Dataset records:
+ + +

L-histidine degradation into L-glutamate in Microlunatus elymi

Class: Amino-acid degradation. Proteins placed by automatic annotation (unreviewed entries).

Sub-pathway: N-formimidoyl-L-glutamate from L-histidine
Step 1 of 3: histidine ammonia-lyase (EC 4.3.1.3). Genes: hutH (FOE78_19330, A0A516Q2W8)
  L-histidine = trans-urocanate + NH4(+) [RHEA:21232]
Step 2 of 3: urocanate hydratase (EC 4.2.1.49). Genes: hutU (FOE78_19325, A0A516Q309)
  4-imidazolone-5-propanoate = trans-urocanate + H2O [RHEA:13101]
Step 3 of 3: imidazolonepropionase (EC 3.5.2.7). Genes: hutI (FOE78_19305, A0A516Q2W3)
  4-imidazolone-5-propanoate + H2O = N-formimidoyl-L-glutamate [RHEA:23660]
Organism: Pedobacter frigiditerrae. Proteins placed by automatic annotation (unreviewed entries).

Sub-pathway: N-formimidoyl-L-glutamate from L-histidine
Step 1 of 3: histidine ammonia-lyase (EC 4.3.1.3). Genes: hutH (EZ428_01470, A0A4V2MJ98)
  L-histidine = trans-urocanate + NH4(+) [RHEA:21232]
Step 2 of 3: urocanate hydratase (EC 4.2.1.49). Genes: hutU (EZ428_01505, A0A4R0N2F3)
  4-imidazolone-5-propanoate = trans-urocanate + H2O [RHEA:13101]
Step 3 of 3: imidazolonepropionase (EC 3.5.2.7). Genes: EZ428_03295 (A0A4R0N241)
  4-imidazolone-5-propanoate + H2O = N-formimidoyl-L-glutamate [RHEA:23660]

Pathway: L-histidine degradation into L-glutamate (amino-acid degradation) in Pedobacter frigiditerrae.
L-histidine degradation into L-glutamate in Pseudoclavibacter terrae

Class: Amino-acid degradation. Proteins placed by automatic annotation (unreviewed entries).

Sub-pathway: N-formimidoyl-L-glutamate from L-histidine
Step 1 of 3: histidine ammonia-lyase (EC 4.3.1.3). Genes: hutH (F8O03_13505, A0A7J5B0B8)
  L-histidine = trans-urocanate + NH4(+) [RHEA:21232]
Step 2 of 3: urocanate hydratase (EC 4.2.1.49). Genes: hutU (F8O03_05820, A0A7J5B6R1)
  4-imidazolone-5-propanoate = trans-urocanate + H2O [RHEA:13101]
Step 3 of 3: imidazolonepropionase (EC 3.5.2.7). Genes: hutI (F8O03_05830, A0A7J5B6K9)
  4-imidazolone-5-propanoate + H2O = N-formimidoyl-L-glutamate [RHEA:23660]

Not placed at a step:
Other members. Genes: F8O03_01235 (A0A7J5B4A6)
L-histidine degradation into L-glutamate in Agromyces albus

Class: Amino-acid degradation. Proteins placed by automatic annotation (unreviewed entries).

Sub-pathway: N-formimidoyl-L-glutamate from L-histidine
Step 1 of 3: histidine ammonia-lyase (EC 4.3.1.3). Genes: hutH (ESP51_19255, A0A4Q2KTM1)
  L-histidine = trans-urocanate + NH4(+) [RHEA:21232]
Step 2 of 3: urocanate hydratase (EC 4.2.1.49). Genes: hutU (ESP51_15975, A0A4Q2KR22), hutU (ESP51_00255, A0A4Q2L9P6)
  4-imidazolone-5-propanoate = trans-urocanate + H2O [RHEA:13101]
Step 3 of 3: imidazolonepropionase (EC 3.5.2.7). Genes: hutI (ESP51_15970, A0A4Q2KR46), hutI (ESP51_00240, A0A4Q2L4N4)
  4-imidazolone-5-propanoate + H2O = N-formimidoyl-L-glutamate [RHEA:23660]
Organism: Anseranas semipalmata. Proteins placed by automatic annotation (unreviewed entries).

Sub-pathway: N-formimidoyl-L-glutamate from L-histidine
Step 3 of 3: imidazolonepropionase (EC 3.5.2.7). Genes: Amdhd1 (ANSSEM_R05246, A0A7K9V147)
  4-imidazolone-5-propanoate + H2O = N-formimidoyl-L-glutamate [RHEA:23660]

Not placed at a step:
Other members. Genes: Ftcd (ANSSEM_R02283, A0A7K9UTL8)

Pathway: L-histidine degradation into L-glutamate (amino-acid degradation) in Anseranas semipalmata.
Organism: Leifsonia aquatica. Proteins placed by automatic annotation (unreviewed entries).

Sub-pathway: N-formimidoyl-L-glutamate from L-histidine
Step 1 of 3: histidine ammonia-lyase (EC 4.3.1.3). Genes: FHX33_003447 (A0A7W4UZX4)
  L-histidine = trans-urocanate + NH4(+) [RHEA:21232]
Step 2 of 3: urocanate hydratase (EC 4.2.1.49). Genes: hutU (FHX33_003448, A0A7W4UZ78)
  4-imidazolone-5-propanoate = trans-urocanate + H2O [RHEA:13101]
Step 3 of 3: imidazolonepropionase (EC 3.5.2.7). Genes: hutI (FHX33_003449, A0A7W4UZM9)
  4-imidazolone-5-propanoate + H2O = N-formimidoyl-L-glutamate [RHEA:23660]

Pathway: L-histidine degradation into L-glutamate (amino-acid degradation) in Leifsonia aquatica.
L-histidine degradation into L-glutamate in Eudromia elegans

Class: Amino-acid degradation. Proteins placed by automatic annotation (unreviewed entries).

Sub-pathway: N-formimidoyl-L-glutamate from L-histidine
Step 3 of 3: imidazolonepropionase (EC 3.5.2.7). Genes: Amdhd1 (EUDELE_R01579, A0A7K7V889)
  4-imidazolone-5-propanoate + H2O = N-formimidoyl-L-glutamate [RHEA:23660]

Not placed at a step:
Other members. Genes: Ftcd (EUDELE_R01720, A0A7K7VS23)
L-histidine degradation into L-glutamate in Cyclopterus lumpus

Class: Amino-acid degradation. Proteins placed by automatic annotation (unreviewed entries).

Sub-pathway: N-formimidoyl-L-glutamate from L-histidine
Step 1 of 3: histidine ammonia-lyase (EC 4.3.1.3). Genes: ENSCLMG00005009420.1 (A0A8C2XH44)
  L-histidine = trans-urocanate + NH4(+) [RHEA:21232]
Step 2 of 3: urocanate hydratase (EC 4.2.1.49). Genes: LOC117731025 (A0A8C3ARQ3)
  4-imidazolone-5-propanoate = trans-urocanate + H2O [RHEA:13101]
Step 3 of 3: imidazolonepropionase (EC 3.5.2.7). Genes: amdhd1 (A0A8C3ACZ9)
  4-imidazolone-5-propanoate + H2O = N-formimidoyl-L-glutamate [RHEA:23660]

Not placed at a step:
Other members. Genes: ENSCLMG00005012279.1 (A0A8C2ZBW8), LOC117731025 (A0A8C3AR41)
Organism: Allium sativum
Source: MapMan bin assignment (PLAZA 5.0)

Genes assigned to this bin (3):
- Asa2G05330
- Asa2G00137
- Asa3G02594

MapMan bin: Secondary metabolism > terpenoids > carotenoid biosynthesis > xanthophylls > carotenoid hydroxylase activities > carotenoid beta-ring hydroxylase (BCH)
Identifier: 9.1.6.2.1.1
Parent terms: is a Secondary metabolism > terpenoids > carotenoid biosynthesis > xanthophylls > carotenoid hydroxylase activities
A KEGG organism pathway
Organism: Halopseudomonas pelagia (Prokaryotes > Bacteria > other Gammaproteobacteria > Halopseudomonas)

Interactions and regulation (reference wiring, genes placed by orthology)
* Key: -> activation, -| inhibition, => induced expression, =| repressed expression, --- binding, -+- dissociation, ..> indirect effect, -/- lost interaction, ... state change.
* EAO82_06785 [MMAB] -> Cob(II)alamin (binding/association)

Genes
* EAO82_06785: cob(I)yrinic acid a,c-diamide adenosyltransferase [K00798; EC 2.5.1.17]
* EAO82_14220: methionine synthase [K00548; EC 2.1.1.13]

This pathway is Cobalamin transport and metabolism - Halopseudomonas pelagia.
KEGG pathway hpeg04980
Class: Organismal Systems > Digestive system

+ + +

* WHAT YOU WILL DO
What lines in the records above include the string "terpenoids"? Copy each one.

* ANSWER SPACE
MapMan bin: Secondary metabolism > terpenoids > carotenoid biosynthesis > xanthophylls > carotenoid hydroxylase activities > carotenoid beta-ring hydroxylase (BCH)
Parent terms: is a Secondary metabolism > terpenoids > carotenoid biosynthesis > xanthophylls > carotenoid hydroxylase activities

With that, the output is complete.